▶ _Aim of the task_
Look through the lines below and extract each one that contains "gamma".

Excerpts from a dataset
A KEGG organism pathway
Organism: Rattus norvegicus (rat) (Eukaryotes > Animals > Mammals > Rodents)

[Interactions and regulation]
  Prl activates Prlr.
  Prlr activates Jak2.
  Jak2 activates Shc3 group (Shc3, Shc2, Shc4, Shc1).
  Shc3 group activates Src and Grb2.
  Src activates Pik3ca group (Pik3ca, Pik3r1, Pik3r2, Pik3cg, Pik3cd, Pik3r5, Pik3r3, Pik3cb).
  Pik3ca group activates Phosphatidylinositol-3,4,5-trisphosphate.
  Phosphatidylinositol-3,4,5-trisphosphate activates Akt1/Akt2/Akt3.
  Akt1/Akt2/Akt3 inhibits Foxo3 by phosphorylation.
  Foxo3 induces expression of Galt.
  Grb2 activates Sos1/Sos2.
  Sos1/Sos2 activates Kras/Nras/Hras.
  Kras/Nras/Hras activates Raf1 and Mapk8/Mapk10/Mapk9.
  Mapk8/Mapk10/Mapk9 activates Mapk13 group (Mapk13, Mapk12, Mapk11, Mapk14).
  Mapk13 group activates Mapk1/Mapk3.
  Mapk1/Mapk3 indirectly activates Fos.
  Fos induces expression of Ccnd1.
  Raf1 activates Map2k1/Map2k2 by phosphorylation.
  Raf1 activates Pik3ca group.
  Raf1 activates Phosphatidylinositol-3,4,5-trisphosphate.
  Akt1/Akt2/Akt3 inhibits Gsk3b by phosphorylation.
  Gsk3b inhibits Ccnd1 by phosphorylation.
  Map2k1/Map2k2 activates Mapk1/Mapk3 by phosphorylation.
  Jak2 activates Stat5a group (Stat5a, Stat1, Stat3, Stat5b).
  Stat5a group induces expression of Ccnd1, Cish, Tnfsf11, Wap, Elf5, Csn2, Lhcgr, Esr1/Esr2, Irf1, Th, Prlr, Slc2a2, Gck, Ccnd2 and Ins1/Ins2.
  Cish inhibits Prlr.
  Socs1 group (Socs1, Socs7, Socs4, Socs6, Socs5, Socs2, Socs3) inhibits Jak2 and Stat5a group.
  Tnfsf11 activates Tnfrsf11a.
  Tnfrsf11a indirectly activates Rela/Nfkb1.
  Rela/Nfkb1 induces expression of Ccnd1.
  Cga/Lhb activates Lhcgr.
  Lhcgr indirectly activates Cyp17a1.

[Genes]
  Wap (114596): whey acidic protein precursor [K17106]
  Shc3 (114858): SHC-transforming protein 3 [K17448]
  Mapk8 (116554): mitogen-activated protein kinase 8 [K04440; EC 2.7.11.24]
  Mapk1 (116590): mitogen-activated protein kinase 1 [K04371; EC 2.7.11.24]
  Cga (116700): glycoprotein hormones alpha chain precursor [K08522]
  Tnfsf11 (117516): tumor necrosis factor ligand superfamily member 11 [K05473]
  134484121: LOW QUALITY PROTEIN: phosphatidylinositol 4,5-bisphosphate 3-kinase catalytic subunit alpha isoform-like [K00922; EC 2.7.1.153]
  Map2k1 (170851): dual specificity mitogen-activated protein kinase kinase 1 [K04368; EC 2.7.12.2]
  Pik3ca (170911): phosphatidylinositol 4,5-bisphosphate 3-kinase catalytic subunit alpha isoform [K00922; EC 2.7.1.153]
  Prl5a1 (171556): prolactin-5A1 precursor [K05439]
  Akt1 (24185): RAC-alpha serine/threonine-protein kinase [K04456; EC 2.7.11.1]
  Gck (24385): hexokinase-4 isoform 2 [K12407; EC 2.7.1.2]
  Ins1 (24505): insulin-1 preproprotein [K04526]
  Ins2 (24506): insulin-2 preproprotein [K04526]
  Irf1 (24508): interferon regulatory factor 1 [K09444]
  Jak2 (24514): tyrosine-protein kinase JAK2 [K04447; EC 2.7.10.2]
  Kras (24525): GTPase KRas [K07827]
  Nras (24605): GTPase NRas [K07828]
  Prl6a1 (24657): prolactin-6A1 precursor [K05439]
  Prl (24683): prolactin precursor [K05439]
  Prlr (24684): prolactin receptor isoform a precursor [K05081]
  Raf1 (24703): RAF proto-oncogene serine/threonine-protein kinase [K04366; EC 2.7.11.1]
  Esr1 (24890): estrogen receptor [K08550]
  Stat5a (24918): signal transducer and activator of transcription 5A [K11223]
  Th (25085): tyrosine 3-monooxygenase [K00501; EC 1.14.16.2]
  Stat1 (25124): signal transducer and activator of transcription 1-alpha/beta isoform beta [K11220]
  Stat3 (25125): signal transducer and activator of transcription 3 [K04692]
  Stat5b (25126): signal transducer and activator of transcription 5B [K11224]
  Cyp17a1 (25146): steroid 17-alpha-hydroxylase/17,20 lyase precursor [K00512; EC 1.14.14.19, 1.14.14.32]
  Esr2 (25149): estrogen receptor beta [K08551]
  Akt2 (25233): RAC-beta serine/threonine-protein kinase [K04456; EC 2.7.11.1]
  Mapk10 (25272): mitogen-activated protein kinase 10 isoform 2 [K04440; EC 2.7.11.24]
  Socs1 (252971): suppressor of cytokine signaling 1 [K04694]
  Lhb (25329): lutropin subunit beta isoform 1 precursor [K08521]
  Slc2a2 (25351): solute carrier family 2, facilitated glucose transporter member 2 [K07593]
  Lhcgr (25477): lutropin-choriogonadotropic hormone receptor precursor [K04248]
  Pik3r1 (25513): phosphatidylinositol 3-kinase regulatory subunit alpha [K02649]
  Socs7 (287659): suppressor of cytokine signaling 7 isoform X1 [K04699]
  Csn2 (29173): beta-casein precursor [K17107]
  Hras (293621): GTPase HRas [K02833]
  Akt3 (29414): RAC-gamma serine/threonine-protein kinase [K04456; EC 2.7.11.1]
  Foxo3 (294515): forkhead box protein O3 [K09408]
  Mapk13 (29513): mitogen-activated protein kinase 13 [K04441; EC 2.7.11.24]
  Pik3r2 (29741): phosphatidylinositol 3-kinase regulatory subunit beta [K02649]
  Galt (298003): galactose-1-phosphate uridylyltransferase [K00965; EC 2.7.7.12]
  Socs4 (305828): suppressor of cytokine signaling 4 [K04697]
  Socs6 (307200): suppressor of cytokine signaling 6 [K04699]
  Rela (309165): transcription factor p65 [K04735]
  Sos1 (313845): son of sevenless homolog 1 [K03099]
  Fos (314322): proto-oncogene c-Fos [K04379]
  Shc2 (314612): SHC-transforming protein 2 [K17447]
  Elf5 (366142): ETS-related transcription factor Elf-5 [K17101]
  Pik3cd (366508): phosphatidylinositol 4,5-bisphosphate 3-kinase catalytic subunit delta isoform [K00922; EC 2.7.1.153]
  Hrasl1 (367858): GTPase HRas [K02833]
  Tnfrsf11a (498206): tumor necrosis factor receptor superfamily member 11A precursor [K05147]
  Socs5 (500616): suppressor of cytokine signaling 5 [K04698]
  Mapk9 (50658): mitogen-activated protein kinase 9 isoform 2 [K04440; EC 2.7.11.24]
  Mapk3 (50689): mitogen-activated protein kinase 3 [K04371; EC 2.7.11.24]
  Ccnd1 (58919): G1/S-specific cyclin-D1 [K04503]
  Map2k2 (58960): dual specificity mitogen-activated protein kinase kinase 2 [K04369; EC 2.7.12.2]
  Mapk12 (60352): mitogen-activated protein kinase 12 [K04441; EC 2.7.11.24]
  Pik3r3 (60664): phosphatidylinositol 3-kinase regulatory subunit gamma [K02649]
  Ccnd2 (64033): G1/S-specific cyclin-D2 [K10151]
  Shc4 (679845): SHC-transforming protein 4 [K17449]
  Mapk11 (689314): mitogen-activated protein kinase 11 [K04441; EC 2.7.11.24]
  Grb2 (81504): growth factor receptor-bound protein 2 [K04364]
  Mapk14 (81649): mitogen-activated protein kinase 14 [K04441; EC 2.7.11.24]
  Nfkb1 (81736): nuclear factor NF-kappa-B p105 subunit [K02580]
  Cish (83681): cytokine-inducible SH2-containing protein [K04701]
  Src (83805): proto-oncogene tyrosine-protein kinase Src [K05704; EC 2.7.10.2]
  Gsk3b (84027): glycogen synthase kinase-3 beta [K03083; EC 2.7.11.26]
  Socs2 (84607): suppressor of cytokine signaling 2 [K04695]
  Pik3cb (85243): phosphatidylinositol 4,5-bisphosphate 3-kinase catalytic subunit beta isoform [K00922; EC 2.7.1.153]
  Sos2 (85384): son of sevenless homolog 2 [K03099]
  Shc1 (85385): SHC-transforming protein 1 isoform b [K06279]
  Socs3 (89829): suppressor of cytokine signaling 3 [K04696]

[Compounds on the map]
ATP; D-Glucose; L-Tyrosine; D-Glucose 6-phosphate; Androstenedione; 3,4-Dihydroxy-L-phenylalanine; Progesterone; Estrone; Estradiol-17beta; Dopamine; Phosphatidylinositol-3,4,5-trisphosphate

This pathway is Prolactin signaling pathway - Rattus norvegicus (rat).
KEGG pathway rno04917
Class: Organismal Systems > Endocrine system

Prolactin (PRL) is a polypeptide hormone known to be involved in a wide range of biological functions including osmoregulation, lactation, reproduction, growth and development, endocrinology and metabolism, brain and behavior, and immunomodulation. PRL mediates its action through PRLR, a transmembrane protein of the hematopoietin cytokine receptor superfamily. At the protein level, the long PRLR isoform (long-R) and several short PRLR isoforms (short-R) have been detected. Acting through the long-R, PRL activates many signaling cascades including Jak2/Stat, the major cascade, Src kinase, phosphatidylinositol-3-kinase (PI3K)/AKT, and mitogen-activated protein kinase (MAPK) pathways. PRL cannot activate Jak2/Stat5 through the short-R, but can activate pathways including MAPK and PI3K pathways.

[Related pathways]
  MAPK signaling pathway; PI3K-Akt signaling pathway; JAK-STAT signaling pathway; Dopaminergic synapse; Insulin secretion; Ovarian steroidogenesis; Estrogen signaling pathway

[References]
  Binart N et al. Impact of prolactin receptor isoforms on reproduction. Trends Endocrinol Metab 21:362-8 (2010) doi:10.1016/j.tem.2010.01.008
  Bachelot A and Binart N. Reproductive role of prolactin. Reproduction 133:361-9 (2007) doi:10.1530/REP-06-0299
  Hennighausen L and Robinson GW. Information networks in the mammary gland. Nat Rev Mol Cell Biol 6:715-25 (2005) doi:10.1038/nrm1714
  Bouilly J et al. Prolactin signaling mechanisms in ovary. Mol Cell Endocrinol 356:80-7 (2012) doi:10.1016/j.mce.2011.05.004
  Oakes SR et al. Prolactin regulation of mammary gland development. J Mammary Gland Biol Neoplasia 13:13-28 (2008) doi:10.1007/s10911-008-9069-5
  Frasor J and Gibori G. Prolactin regulation of estrogen receptor expression. Trends Endocrinol Metab 14:118-23 (2003) doi:10.1016/S1043-2760(03)00030-4
  Bole-Feysot C et al. Prolactin (PRL) and its receptor: actions, signal transduction pathways and phenotypes observed in PRL receptor knockout mice. Endocr Rev 19:225-68 (1998) PMID:9626554
  Weinhaus AJ et al. Regulation of glucokinase in pancreatic islets by prolactin: a mechanism for increasing glucose-stimulated insulin secretion during pregnancy. J Endocrinol 193:367-81 (2007) doi:10.1677/JOE-07-0043
  Grattan DR and Kokay IC. Prolactin: a pleiotropic neuroendocrine hormone. J Neuroendocrinol 20:752-63 (2008) doi:10.1111/j.1365-2826.2008.01736.x
  Yu-Lee LY et al. Lactogenic hormone signal transduction. Biol Reprod 58:295-301 (1998) PMID:9475379
  Tam SP et al. Tissue-specific induction of SOCS gene expression by PRL. Endocrinology 142:5015-26 (2001) doi:10.1210/endo.142.11.8466
  Halperin J et al. Prolactin signaling through the short form of its receptor represses forkhead transcription factor FOXO3 and its target gene galt causing a severe ovarian defect. Mol Endocrinol 22:513-22 (2008) doi:10.1210/me.2007-0399
  Sakamoto K et al. The Janus kinase 2 is required for expression and nuclear accumulation of cyclin D1 in proliferating mammary epithelial cells. Mol Endocrinol 21:1877-92 (2007) doi:10.1210/me.2006-0316
  Oakes SR et al. The alveolar switch: coordinating the proliferative cues and cell fate decisions that drive the formation of lobuloalveoli from ductal epithelium. Breast Cancer Res 8:207 (2006) doi:10.1186/bcr1411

▶ _The answer_
  Akt3 (29414): RAC-gamma serine/threonine-protein kinase [K04456; EC 2.7.11.1]
  Pik3r3 (60664): phosphatidylinositol 3-kinase regulatory subunit gamma [K02649]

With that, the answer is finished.